Con lo scopo dichiarato di combattere la contraffazione e la violazione del diritto d'autore, la IPRED2 impone sanzioni penali durissime in tutta Europa contro la condivisione via rete informatica di file musicali e film, non operando alcuna distinzione tra la contraffazione a scopo commerciale e la semplice condivisione di contenuti culturali per godimento personale.

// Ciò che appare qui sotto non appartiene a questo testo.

# Phosphatidylcholine Biosynthesis PC(20:3(8Z,11Z,14Z)/22:6(4Z,7Z,10Z,13Z,16Z,19Z)) (SMP0080784, PW081800)

Organism: Bos taurus
Category: Metabolite Pathway / Metabolic
Propagated by homology from SMP0014705

## Summary
Phosphatidylcholines (PC) are a class of phospholipids that incorporate a phosphocholine headgroup into a diacylglycerol backbone. They are the most abundant phospholipid in eukaryotic cell membranes and has both structural and signalling roles. In eukaryotes, there exist two phosphatidylcholine biosynthesis pathways: the Kennedy pathway and the methylation pathway. The Kennedy pathway begins with the direct phosphorylation of free choline into phosphocholine followed by conversion into CDP-choline and subsequently phosphatidylcholine. It is the major synthesis route in animals. The methylation pathway involves the 3 successive methylations of phosphatidylethanolamine to form phosphatidylcholine. The first reaction of the Kennedy pathway involves the cytosol-localized enzyme choline/ethanolamine kinase catalyzing the conversion of choline into phosphocholine. Second, choline-phosphate cytidylyltransferase, localized to the endoplasmic reticulum membrane, catalyzes the conversion of phosphocholine to CDP-choline. Last, choline/ethanolaminephosphotransferase catalyzes phosphatidylcholine biosynthesis from CDP-choline. It requires either magnesium or manganese ions as cofactors. A parallel Kennedy pathway forms phosphatidylethanolamine from ethanolamine - the only difference being a different enzyme, ethanolamine-phosphate cytidylyltransferase, catalyzing the second step. Phosphatidylethanolamine is also synthesized from phosphatidylserine in the mitochondrial membrane by phosphatidylserine decarboxylase. Phosphatidylethanolamine funnels into the methylation pathway in which phosphatidylethanolamine N-methyltransferase (PEMT) then catalyzes three sequential N-methylation steps to convert phosphatidylethanolamine to phosphatidylcholine. PEMT uses S-adenosyl-L-methionine as a methyl donor.

## Reactions
1. PS(20:3(8Z,11Z,14Z)/22:6(4Z,7Z,10Z,13Z,16Z,19Z)) => PE(20:3(8Z,11Z,14Z)/22:6(4Z,7Z,10Z,13Z,16Z,19Z)) + Carbon dioxide; enzyme: Phosphatidylserine decarboxylase proenzyme, mitochondrial (PISD)
2. Transport: PE(20:3(8Z,11Z,14Z)/22:6(4Z,7Z,10Z,13Z,16Z,19Z)) [Mitochondrial Inner Membrane] => PE(20:3(8Z,11Z,14Z)/22:6(4Z,7Z,10Z,13Z,16Z,19Z)) [Mitochondrial membrane]
3. Transport: PE(20:3(8Z,11Z,14Z)/22:6(4Z,7Z,10Z,13Z,16Z,19Z)) [Endoplasmic Reticulum Membrane] => PE(20:3(8Z,11Z,14Z)/22:6(4Z,7Z,10Z,13Z,16Z,19Z)) [Mitochondrial membrane]
4. PE(20:3(8Z,11Z,14Z)/22:6(4Z,7Z,10Z,13Z,16Z,19Z)) + S-Adenosylmethionine => S-Adenosylhomocysteine + PE-NMe(20:3(8Z,11Z,14Z)/22:6(4Z,7Z,10Z,13Z,16Z,19Z)); enzyme: Phosphatidylethanolamine N-methyltransferase (PEMT)
5. PE-NMe(20:3(8Z,11Z,14Z)/22:6(4Z,7Z,10Z,13Z,16Z,19Z)) + S-Adenosylmethionine => PE-NMe2(20:3(8Z,11Z,14Z)/22:6(4Z,7Z,10Z,13Z,16Z,19Z)) + S-Adenosylhomocysteine; enzyme: Phosphatidylethanolamine N-methyltransferase (PEMT); EC 2.1.1.71
6. PE-NMe2(20:3(8Z,11Z,14Z)/22:6(4Z,7Z,10Z,13Z,16Z,19Z)) + S-Adenosylmethionine => S-Adenosylhomocysteine + PC(20:3(8Z,11Z,14Z)/22:6(4Z,7Z,10Z,13Z,16Z,19Z)); enzyme: Phosphatidylethanolamine N-methyltransferase (PEMT); EC 2.1.1.71
7. Transport: PC(20:3(8Z,11Z,14Z)/22:6(4Z,7Z,10Z,13Z,16Z,19Z)) [Endoplasmic Reticulum Membrane] => PC(20:3(8Z,11Z,14Z)/22:6(4Z,7Z,10Z,13Z,16Z,19Z)) [Mitochondrial membrane]
8. Ethanolamine + Adenosine triphosphate => Adenosine diphosphate + Hydrogen Ion + O-Phosphoethanolamine; enzyme: Choline kinase alpha (CHKA); EC 2.7.1.82
9. Cytidine triphosphate + O-Phosphoethanolamine => CDP-Ethanolamine + Pyrophosphate; enzyme: Ethanolamine-phosphate cytidylyltransferase (PCYT2); EC 2.7.7.14
10. CDP-Ethanolamine + DG(20:3(8Z,11Z,14Z)/22:6(4Z,7Z,10Z,13Z,16Z,19Z)/0:0) => Cytidine monophosphate + PE(20:3(8Z,11Z,14Z)/22:6(4Z,7Z,10Z,13Z,16Z,19Z)); enzyme: Ethanolaminephosphotransferase 1 (SELENOI)
11. Choline + Adenosine triphosphate => Adenosine diphosphate + Phosphorylcholine; enzyme: Choline kinase alpha (CHKA)
12. Cytidine triphosphate + Phosphorylcholine => CDP-Choline + Pyrophosphate; enzyme: Ethanolamine-phosphate cytidylyltransferase (PCYT2); EC 2.7.7.15
13. DG(20:3(8Z,11Z,14Z)/22:6(4Z,7Z,10Z,13Z,16Z,19Z)/0:0) + CDP-Choline => Cytidine monophosphate + PC(20:3(8Z,11Z,14Z)/22:6(4Z,7Z,10Z,13Z,16Z,19Z)) + Hydrogen Ion; enzyme: Ethanolaminephosphotransferase 1 (SELENOI)

## Proteins
Phosphatidylethanolamine N-methyltransferase (PEMT, Q7YRH6); Phosphatidylserine decarboxylase proenzyme, mitochondrial (PISD, Q58DH2); Ethanolamine-phosphate cytidylyltransferase (PCYT2, Q5EA75); Choline kinase alpha (CHKA, F1MI39); Ethanolaminephosphotransferase 1 (SELENOI, Q17QM4)

## Metabolites
Adenosine diphosphate; Adenosine triphosphate; CDP-Choline; CDP-Ethanolamine; Carbon dioxide; Choline; Cytidine monophosphate; Cytidine triphosphate; DG(20:3(8Z,11Z,14Z)/22:6(4Z,7Z,10Z,13Z,16Z,19Z)/0:0); Ethanolamine; Hydrogen Ion; O-Phosphoethanolamine; PC(20:3(8Z,11Z,14Z)/22:6(4Z,7Z,10Z,13Z,16Z,19Z)); PE(20:3(8Z,11Z,14Z)/22:6(4Z,7Z,10Z,13Z,16Z,19Z)); PE-NMe(20:3(8Z,11Z,14Z)/22:6(4Z,7Z,10Z,13Z,16Z,19Z)); PE-NMe2(20:3(8Z,11Z,14Z)/22:6(4Z,7Z,10Z,13Z,16Z,19Z)); PS(20:3(8Z,11Z,14Z)/22:6(4Z,7Z,10Z,13Z,16Z,19Z)); Phosphorylcholine; Pyrophosphate; S-Adenosylhomocysteine; S-Adenosylmethionine

## References
PMID 16305752, PMID 19393038, PMID 6859873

Aiutare, favorire o incoraggiare la violazione di copyright su "scala commerciale" nell'Unione Europea è un crimine e si impone a tutti gli Stati dell'Unione di affiancare all'attività investigativa delle autorità statali i consulenti delle case discografiche, che si aggiungono così alle autorità di polizia giudiziaria nelle indagini relative a contraffazione e pirateria formando "team comuni di indagine".
Si tratta di una inaccettabile privatizzazione della giustizia, contraria ai principi dello Stato di diritto e della Costituzione Repubblicana che rende ogni cittadino e impresa dei sospetti criminali, potenzialmente sottoposti ad indagini private e in quanto tali senza garanzie per l'indagato, limitando così le libertà personali e digitali conquistate e consolidate negli anni.
Per fortuna qualcuno che controlla i controllori c'è, almeno in Svezia dove un sito Internet permette di scoprire facilmente e rapidamente se il proprio indirizzo Ip (o un qualsiasi indirizzo) è stato messo sotto controllo dalle autorità come conseguenza delle nuove leggi contro la pirateria.
Il sito può operare perché, prima di poter accedere ai dati sensibili dei sospetti, come prevede la direttiva europea Ipred, occorre avviare un'inchiesta pubblica: in questo modo chiunque può sapere quali indirizzi Ip vengono messi sotto esame e scoprire se il proprio sia tra questi.
È anche possibile contribuire, indicando gli indirizzi sotto inchiesta di cui si è a conoscenza, attivando un sistema di segnalazione via e-mail per informare coloro il cui Ip dovesse finire al centro dell'attenzione delle autorità.